Speaking of cows: We held our own promotion to do with cows on Wednesday, but of course oriented towards animal welfare. We opened the stable doors at an organic dairy farm so the cows could graze in the fields after being shut away over a long winter. The cows wore a protest covering that read "Europe, there are limits”. With this action we denounced European agricultural policy that has led to further intensification, an increase of scale and constant confinement of the animals in cattle breeding. The Party for the Animals wants Europe to scrap billions of Euros worth of subsidies and focus on sustainable and animal-friendly agriculture.

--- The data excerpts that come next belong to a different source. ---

Pathway: Base excision repair - Metarhizium robertsii
KEGG pathway maj03410
Organism: Metarhizium robertsii (Eukaryotes > Fungi > Ascomycetes > Sordariomycetes)
Class: Genetic Information Processing > Replication and repair

[Genes]
MAA_04344: N-glycosylase/DNA lyase [K03660; EC 3.2.2.-, 4.2.99.18]
MAA_02902: hypothetical protein [K10773; EC 3.2.2.-, 4.2.99.18]
MAA_04759: endonuclease III [K10773; EC 3.2.2.-, 4.2.99.18]
MAA_00665: Uracil-DNA glycosylase, active site protein [K03648; EC 3.2.2.27]
MAA_00480: A/G-specific adenine DNA glycosylase [K03575; EC 3.2.2.31]
MAA_00707: DNA glycosylase, G/T mismatch [K20813; EC 3.2.2.29]
MAA_00232: apurinic/apyrimidinic endonuclease-like protein [K10771; EC 3.1.11.2]
MAA_05467: polynucleotide kinase 3 phosphatase [K08073; EC 3.1.3.32, 2.7.1.78]
MAA_06538: tyrosyl-DNA phosphodiesterase [K10862; EC 3.1.4.-]
MAA_06190: polymerase 2 ADP-ribosyltransferase 2 [K28005; EC 2.4.2.30]
MAA_07304: DEAD/DEAH box helicase [K10863; EC 3.6.1.70, 3.6.1.71, 3.6.1.72]
MAA_03468: DNA polymerase gamma [K02332; EC 2.7.7.7]
MAA_09459: DNA polymerase family [K02327; EC 2.7.7.7]
MAA_00130: DNA polymerase delta subunit 2 [K02328]
MAA_02724: DNA polymerase subunit Cdc27 [K03504]
MAA_02554: DNA polymerase delta subunit [K03505]
MAA_04664: DNA polymerase epsilon, catalytic subunit [K02324; EC 2.7.7.7]
MAA_04417: DNA polymerase alpha/epsilon, subunit [K02325; EC 2.7.7.7]
MAA_03890: DNA polymerase epsilon subunit [K02326; EC 2.7.7.7]
MAA_01155: Histone-fold protein [K03506; EC 2.7.7.7]
MAA_03917: Proliferating cell nuclear antigen, PCNA [K04802]
MAA_07632: replication factor C, subunit 1-like protein [K10754]
A KEGG organism pathway
Organism: Oleiphilus messinensis (Prokaryotes > Bacteria > other Gammaproteobacteria > Oleiphilus)

Genes
- OLMES_3662: alpha-methylacyl-CoA racemase [K01796; EC 5.1.99.4]
- OLMES_2181: long-chain acyl-CoA synthetase [K01897; EC 6.2.1.3]
- OLMES_3076: long-chain acyl-CoA synthetases (AMP-forming) [K01897; EC 6.2.1.3]
- OLMES_3330: long-chain-fatty-acid--CoA ligase [K01897; EC 6.2.1.3]
- OLMES_4411: NAD(+) diphosphatase [K03426; EC 3.6.1.22]
- OLMES_3736: FAD/FMN-containing dehydrogenase [K00803; EC 2.5.1.26]
- OLMES_4402: peptide synthetase [K13356; EC 1.2.1.84]
- OLMES_4753: class V aminotransferase [K00830; EC 2.6.1.44, 2.6.1.45, 2.6.1.51]
- OLMES_2059: NADP-dependent isocitrate dehydrogenase [K00031; EC 1.1.1.42]
- OLMES_5514: isocitrate dehydrogenase, NADP-dependent [K00031; EC 1.1.1.42]
- OLMES_2845: hydroxymethylglutaryl-CoA lyase [K01640; EC 4.1.3.4]
- OLMES_4289: superoxide dismutase, Fe [K04564; EC 1.15.1.1]

Name of this pathway: Peroxisome - Oleiphilus messinensis
KEGG pathway ome04146
Class: Cellular Processes > Transport and catabolism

On Thursday, Minister of Agriculture Verburg promised the Lower House that she would speak to her French colleague, at the request of the Dutch Labour Party (Social democrats), about the trapping of the protected lapwing in France, because it endangers the lapwing population. The CDA (Christian democrats) and Labour Party ministers also have their role to play in this, as they both allow the collection of lapwing eggs on a massive scale to continue unchallenged. The province of Friesland and the Cabinet are doing nothing to stop it. A PvdA representative in Friesland is working hard to promote the cause against collecting lapwing eggs.

This strange and particularly irresponsible hobby is encouraged by the Frisians who have the gall to call themselves bird lovers. Even from a purely legal point of view, collecting eggs cannot be allowed. Egg collections means that lapwing populations in Friesland will plummet - which is indeed happening: between 1996 and 2008, the population fell by as much as 50%! This is an irrefutable scientific fact.

Wading birds such as the lapwing are struggling due to climate change, mechanised agriculture, natural predators, hunting and drilling in the name of ground water management. This has no impact on those who collect their eggs. They wail and gnash their teeth - but only if they can’t go and collect the eggs. This tradition must be stopped now to protect the lapwing’s interests.